DATA FOR THIS TASK ->
::::::::

Organism: Homo sapiens
Source: Enrichr library Jensen COMPARTMENTS
Set type: proteins located in a subcellular compartment
Resource: http://compartments.jensenlab.org/

Genes (51):
- ACVR1B (activin A receptor type 1B)
- ACVR1C (activin A receptor type 1C)
- ACVR2A (activin A receptor type 2A)
- ACVR2B (activin A receptor type 2B)
- ARRB2 (arrestin beta 2)
- BMP2 (bone morphogenetic protein 2)
- BMP4 (bone morphogenetic protein 4)
- BMPR1A (bone morphogenetic protein receptor type 1A)
- CBX3 (chromobox 3)
- CCL4 (C-C motif chemokine ligand 4)
- CHRD (chordin)
- CRIPTO (cripto, EGF-CFC family member)
- CYP26B1 (cytochrome P450 family 26 subfamily B member 1)
- CYP7A1 (cytochrome P450 family 7 subfamily A member 1)
- DACT2 (dishevelled binding antagonist of beta catenin 2)
- DKK1 (dickkopf Wnt signaling pathway inhibitor 1)
- FGF10 (fibroblast growth factor 10)
- FGF9 (fibroblast growth factor 9)
- FOXH1 (forkhead box H1)
- FST (follistatin)
- GDF3 (growth differentiation factor 3)
- GLDN (gliomedin)
- GPC5 (glypican 5)
- HHEX (hematopoietically expressed homeobox)
- HK2 (hexokinase 2)
- LEFTY1 (left-right determination factor 1)
- LEFTY2 (left-right determination factor 2)
- LIF (LIF interleukin 6 family cytokine)
- MIXL1 (Mix paired-like homeobox)
- NAT9 (N-acetyltransferase 9)
- NODAL (nodal growth differentiation factor)
- NOG (noggin)
- NPTX1 (neuronal pentraxin 1)
- PAX6 (paired box 6)
- POU5F1 (POU class 5 homeobox 1)
- PTPRZ1 (protein tyrosine phosphatase receptor type Z1)
- RALA (RAS like proto-oncogene A)
- RAP2A (RAP2A, member of RAS oncogene family)
- SMAD2 (SMAD family member 2)
- SMAD3 (SMAD family member 3)
- SMAD4 (SMAD family member 4)
- SOX1 (SRY-box transcription factor 1)
- SOX17 (SRY-box transcription factor 17)
- SOX3 (SRY-box transcription factor 3)
- STRA8 (stimulated by retinoic acid 8)
- TAT (tyrosine aminotransferase)
- TGFBR1 (transforming growth factor beta receptor 1)
- TNR (tenascin R)
- TRIM33 (tripartite motif containing 33)
- VCAN (versican)
- ZIC1 (Zic family zinc finger 1)

Gene list: Nodal receptor complex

::::::::

PROBLEM TO SOLVE ->
All lines in the records above that contain "oncogene" are to be reported.

RESULT OF THIS TASK ->
- RALA (RAS like proto-oncogene A)
- RAP2A (RAP2A, member of RAS oncogene family)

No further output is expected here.